Intentionally teaching diversity skills in bar tested classes requires professors to navigate a variety of potential obstacles like uneven casebook coverage of topics/perspectives, limited class time to devote to important issues, and possible student resistance in discussions. This session will feature panelists from across the curriculum focusing on how to successfully integrate diversity skills and diverse perspectives into the law school classroom.

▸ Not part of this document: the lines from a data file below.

60. Guanosine 5'-monophosphate phosphohydrolase, EC 3.1.3.1, 3.1.3.2, 3.1.3.25, 3.1.3.31, 3.1.3.5, 3.1.3.6, 3.6.1.11
   guanosine + phosphate ⇌ GMP(3-) + H2O  (intracellular)
   Genes: STM474_0515 or STM474_2429 or STM474_3067 or STM474_4763 or MetaCyc_GH9O_3066_MONOMER

61. ATP:guanosine 5'-phosphotransferase, EC 2.7.1.73
   H(+) + GMP(3-) + ADP ⇌ ATP + guanosine  (intracellular)
   Genes: STM474_0512 or MetaCyc_GH9O_3070_MONOMER

62. guanosine:phosphate alpha-D-ribosyltransferase, EC 2.4.2.1, 2.4.2.15
   guanine + alpha-D-ribose 1-phosphate(2-) ⇌ guanosine + phosphate  (intracellular)
   Genes: STM474_4775

63. GTP diphosphohydrolase (diphosphate-forming), EC 3.5.4.25, 3.6.1.19, 3.6.1.55, 3.6.1.8, 3.6.1.9
   H2O + GTP ⇌ H(+) + diphosphate(3-) + GMP(3-)  (intracellular)
   Genes: STM474_3098 or STM474_3251

64. ATP:sulfate adenylyltransferase, EC 2.7.7.4
   H(+) + ATP + sulfate ⇌ diphosphate(3-) + adenosine 5'-phosphosulfate  (intracellular)
   Genes: STM474_3074 or STM474_3075 or MetaCyc_GH9O_3640_MONOMER or MetaCyc_GH9O_3641_MONOMER

65. ATP:adenylylsulfate 3'-phosphotransferase, EC 2.7.1.25
   H(+) + 3'-phosphoadenosine-5'-phosphosulfate + ADP ⇌ adenosine 5'-phosphosulfate + ATP  (intracellular)
   Genes: STM474_3073 or STM474_4601 or MetaCyc_GH9O_3639_MONOMER

66. XTP pyrophosphohydrolase, EC 3.6.1.-, 3.6.1.19
   H(+) + diphosphate(3-) + 5'-xanthylate(2-) ⇌ XTP(3-) + H2O  (intracellular)
   Genes: STM474_3251

67. ATP diphosphohydrolase (diphosphate-forming), EC 3.6.1.8, 6.5.1.1, 6.5.1.3
   H2O + ATP ⇌ H(+) + diphosphate(3-) + AMP  (intracellular)
   Genes: STM474_3098

68. 2'-Deoxyinosine-5'-triphosphate pyrophosphohydrolase, EC 3.6.1.-, 3.6.1.19
   dITP + H2O ⇌ H(+) + diphosphate(3-) + dIMP  (intracellular)
   Genes: STM474_3251

69. GTP diphosphate-lyase (cyclizing; 3',5'-cyclic-GMP-forming), EC 4.6.1.1, 4.6.1.2
   diphosphate(3-) + 3',5'-cyclic GMP(1-) ⇌ GTP  (intracellular)
   Genes: STM474_4117

70. 1-(5'-Phosphoribosyl)-5-amino-4-imidazolecarboxamide:pyrophosphate phosphoribosyltransferase, EC 2.4.2.7
   5-phosphoribosyl diphosphate + 5-amino-4-imidazolecarboxyamide ⇌ diphosphate(3-) + 5-amino-1-(5-phospho-D-ribosyl)imidazole-4-carboxamide(2-)  (intracellular)
   Genes: STM474_0503

71. 1-(5'-Phosphoribosyl)-5-amino-4-(N-succinocarboxamide)-imidazole AMP-lyase, EC 4.3.2.2
   (2S)-2-[5-amino-1-(5-O-phosphonato-beta-D-ribosyl)imidazole-4-carboxamido]succinate ⇌ 5-amino-1-(5-phospho-D-ribosyl)imidazole-4-carboxamide(2-) + fumarate(2-)  (intracellular)
   Genes: STM474_1230 or MetaCyc_GH9O_2279_MONOMER

72. Xanthosine 5'-phosphate phosphohydrolase, EC 3.1.3.5
   H2O + 5'-xanthylate(2-) ⇌ xanthosine + phosphate  (intracellular)
   Genes: STM474_0515 or STM474_2429 or STM474_3067 or STM474_4763 or MetaCyc_GH9O_3066_MONOMER

73. Xanthosine:orthophosphate ribosyltransferase, EC 2.4.2.-, 2.4.2.1
   9H-xanthine + alpha-D-ribose 1-phosphate(2-) ⇌ xanthosine + phosphate  (intracellular)
   Genes: STM474_4775 or STM474_2524 or MetaCyc_GH9O_532_MONOMER or MetaCyc_GH9O_5740_MONOMER

74. (S)-Ureidoglycolate:NAD+ oxidoreductase, EC 1.1.1.154
   H(+) + NADH(2-) + oxalurate ⇌ (-)-ureidoglycolate + NAD(+)  (intracellular)
   Genes: STM474_0549

75. (S)-Ureidoglycolate:NADP+ oxidoreductase, EC 1.1.1.154
   H(+) + oxalurate + NADPH ⇌ (-)-ureidoglycolate + NADP(+)  (intracellular)
   Genes: STM474_0549 or MetaCyc_GH9O_3029_MONOMER

76. (S)-ureidoglycolate amidohydrolase (decarboxylating), EC 3.5.3.19
   2 H(+) + H2O + (-)-ureidoglycolate ⇌ CO(2) + 2 NH4(+) + glyoxylate  (intracellular)
   Genes: STM474_0536 or MetaCyc_GH9O_3042_MONOMER

77. ATP:carbamate phosphotransferase, EC 2.7.2.2
   2 H(+) + carbamoyl phosphate(2-) + ADP ⇌ CO(2) + NH4(+) + ATP  (intracellular)
   Genes: STM474_0553 or STM474_4663 or MetaCyc_GH9O_3025_MONOMER or MetaCyc_GH9O_5610_MONOMER

78. (S)-ureidoglycolate urea-lyase (glyoxylate-forming), EC 4.3.2.3
   urea + glyoxylate ⇌ (-)-ureidoglycolate  (intracellular)
   Genes: MetaCyc_GH9O_3042_MONOMER

79. Allantoate amidinohydrolase, EC 3.5.3.4
   H2O + allantoate ⇌ urea + (-)-ureidoglycolate  (intracellular)

80. ATP:GDP phosphotransferase, EC 2.7.4.6, 2.7.4.8
   H(+) + GTP + ADP ⇌ ATP + GDP(2-)  (intracellular)
   Genes: STM474_2628 or STM474_1382 or STM474_1920

81. GTP phosphohydrolase, EC 3.6.1.15, 3.6.1.3, 3.6.1.5, 3.6.5.-, 3.6.5.1, 3.6.5.2, 3.6.5.3, 3.6.5.4, 3.6.5.5, 3.6.5.6, 3.6.5.n1
   H(+) + H2O + GTP ⇌ H(+) + GDP(2-) + phosphate  (intracellular)
   Genes: MetaCyc_GH9O_4108_MONOMER or MetaCyc_GH9O_5484_MONOMER or MetaCyc_GH9O_5223_MONOMER

82. inosine:phosphate alpha-D-ribosyltransferase, EC 2.4.2.1, 2.4.2.15, 2.4.2.44
   hypoxanthine + alpha-D-ribose 1-phosphate(2-) ⇌ inosine + phosphate  (intracellular)
   Genes: STM474_4775

83. ATP:D-ribose-5-phosphate diphosphotransferase, EC 2.7.6.1
   H(+) + AMP + 5-phosphoribosyl diphosphate ⇌ ATP + D-ribose 5-phosphate  (intracellular)
   Genes: STM474_1799 or MetaCyc_GH9O_1444_MONOMER

84. D-Ribose 1,5-phosphomutase, EC 5.4.2.2, 5.4.2.7
   alpha-D-ribose 1-phosphate(2-) ⇌ D-ribose 5-phosphate  (intracellular)
   Genes: STM474_4774 or STM474_0719 or MetaCyc_GH9O_5738_MONOMER

85. AMP phosphoribohydrolase, EC 3.2.2.4
   adenine + D-ribose 5-phosphate ⇌ AMP + H2O  (intracellular)
   Genes: STM474_2092 or MetaCyc_GH9O_1094_MONOMER

86. ADP-ribose ribophosphohydrolase, EC 3.6.1.-, 3.6.1.13, 3.6.1.21, 3.6.1.53
   H2O + ADP-D-ribose ⇌ 2 H(+) + AMP + D-ribose 5-phosphate  (intracellular)
   Genes: STM474_3339 or STM474_3661 or MetaCyc_GH9O_3966_MONOMER or MetaCyc_GH9O_4336_MONOMER

87. 1-(5-Phosphoribosyl)-5-amino-4-carboxyimidazole:L-aspartate ligase (ADP-forming), EC 6.3.2.6
   H(+) + (2S)-2-[5-amino-1-(5-O-phosphonato-beta-D-ribosyl)imidazole-4-carboxamido]succinate + ADP + phosphate ⇌ ATP + L-aspartate(1-) + 5-amino-1-(5-phosphonato-D-ribosyl)imidazole-4-carboxylate  (intracellular)
   Genes: STM474_2590 or MetaCyc_GH9O_460_MONOMER

88. 5-carboxyamino-1-(5-phospho-D-ribosyl)imidazole carboxymutase, EC 5.4.99.18
   5-amino-1-(5-phosphonato-D-ribosyl)imidazole-4-carboxylate ⇌ 5-carboxylatoamino-1-(5-O-phosphonato-D-ribosyl)imidazole(3-)  (intracellular)
   Genes: STM474_0555 or MetaCyc_GH9O_3023_MONOMER

89. ATP:ADP phosphatransferase, EC 2.4.2.12, 2.7.4.6, 3.6.4.10
   ATP + ADP ⇌ ATP + ADP  (intracellular)
   Genes: STM474_2628 or STM474_1382 or STM474_1920

90. ATP:AMP phosphotransferase, EC 2.7.4.3
   AMP + ATP ⇌ 2 ADP  (intracellular)
   Genes: STM474_0508 or MetaCyc_GH9O_3074_MONOMER

91. ATP:IDP phosphotransferase, EC 2.7.4.6
   H(+) + ATP + IDP ⇌ ITP(3-) + ADP  (intracellular)
   Genes: STM474_2628

92. Allantoin amidohydrolase, EC 3.5.2.5
   H2O + Allantoin ⇌ H(+) + allantoate  (intracellular)
   Genes: STM474_0544 or MetaCyc_GH9O_3034_MONOMER

93. 5-hydroxyisourate amidohydrolase, EC 3.5.2.17
   H(+) + 5-hydroxy-2-oxo-4-ureido-2,5-dihydro-1H-imidazole-5-carboxylate ⇌ 5-hydroxyisouric acid + H2O  (intracellular)
   Genes: STM474_1089

94. guanosine 3'-diphosphate 5'-triphosphate 5'-phosphohydrolase, EC 3.6.1.11, 3.6.1.40
   2 H(+) + guanosine 3',5'-bis(diphosphate) + phosphate ⇌ H(+) + guanosine 3'-diphosphate 5'-triphosphate + H2O  (intracellular)
   Genes: STM474_2605 or STM474_4091 or MetaCyc_GH9O_4849_MONOMER

95. ATP:GTP 3'-diphosphotransferase, EC 2.7.6.5
   H(+) + AMP + guanosine 3'-diphosphate 5'-triphosphate ⇌ ATP + GTP  (intracellular)
   Genes: STM474_3101 or MetaCyc_GH9O_3668_MONOMER or MetaCyc_GH9O_4632_MONOMER

96. P1,P4-bis(5'-adenosyl)-tetraphosphate nucleotidebisphosphohydrolase, EC 3.6.1.41
   2 H(+) + 2 ADP ⇌ P(1),P(4)-bis(5'-adenosyl) tetraphosphate(4-) + H2O  (intracellular)
   Genes: STM474_0092 or MetaCyc_GH9O_112_MONOMER

97. 2',3'-Cyclic GMP 3'-nucleotidohydrolase, EC 3.1.4.16
   H2O + 2',3'-cyclic GMP ⇌ H(+) + 3'-GMP  (intracellular)
   Genes: STM474_4600

98. 2',3'-Cyclic AMP 3'-nucleotidohydrolase, EC 3.1.4.16
   H2O + 2',3'-cyclic AMP ⇌ H(+) + 3'-AMP  (intracellular)
   Genes: STM474_4600

99. ATP phosphohydrolase, EC 3.6.3.6
   H2O + ATP ⇌ H(+) + ADP + phosphate  (intracellular)
   Genes: STM474_3098 or MetaCyc_GH9O_2479_MONOMER or MetaCyc_GH9O_865_MONOMER or MetaCyc_GH9O_4813_MONOMER or MetaCyc_GH9O_5479_MONOMER

100. ATP:dIDP phosphotransferase, EC 2.7.4.6
   dIDP + ATP ⇌ dITP + ADP  (intracellular)
   Genes: STM474_2628

101. ATP:adenosine 5'-phosphotransferase, EC 2.7.1.20, 2.7.1.74
   H(+) + AMP + ADP ⇌ adenosine + ATP  (intracellular)
   Genes: STM474_0515 or STM474_2429 or STM474_3067 or STM474_4763

102. Adenosine 5'-monophosphate phosphohydrolase, EC 3.1.3.1, 3.1.3.2, 3.1.3.31, 3.1.3.5, 3.1.3.6, 3.6.1.11, 3.6.1.5, 3.6.1.9
   adenosine + phosphate ⇌ AMP + H2O  (intracellular)
   Genes: STM474_0515 or STM474_2429 or STM474_3067 or STM474_4763 or MetaCyc_GH9O_3066_MONOMER

103. Adenosine:phosphate alpha-D-ribosyltransferase, EC 2.4.2.1, 2.4.2.28
   adenosine + phosphate ⇌ adenine + alpha-D-ribose 1-phosphate(2-)  (intracellular)
   Genes: STM474_4775 or MetaCyc_GH9O_532_MONOMER or MetaCyc_GH9O_5740_MONOMER

104. Adenosine ribohydrolase, EC 3.2.2.1, 3.2.2.7, 3.2.2.8
   H2O + adenosine ⇌ adenine + beta-D-ribose  (intracellular)
   Genes: STM474_4775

This event is co-sponsored by Roger Williams University School of Law, City University of New York School of Law, George Washington University Law School, Berkeley Law, and JURIST.

4:00 - 5:00 PM EST

In 2021, RWU Law began sponsoring an ongoing Integrating Doctrine & Diversity Speaker Series in collaboration with CUNY School of Law and JURIST. Each previous installment has been attended by hundreds of legal education professionals from across the country.

See Previous Sessions

Meet the Speakers

Montré Denise Carodine
Montré Denise Carodine

Montré Denise Carodine earned her B.A., summa cum laude, from Louisiana Tech University and her J.D., cum laude, from Tulane Law School where she was on the Senior Editorial Board of the Tulane Law Review.  After graduating from law school, Professor Carodine clerked for the Honorable Carl E. Stewart of the United States Court of Appeals for the Fifth Circuit.  She then practiced as a litigation associate with Fulbright & Jaworski in Houston, Texas, from 2001-2004. She was on the law faculty at Washington and Lee University from 2004 to 2007.  She has been on the Alabama Law faculty since 2007, where she is currently Professor of Law and has previously served as an associate dean.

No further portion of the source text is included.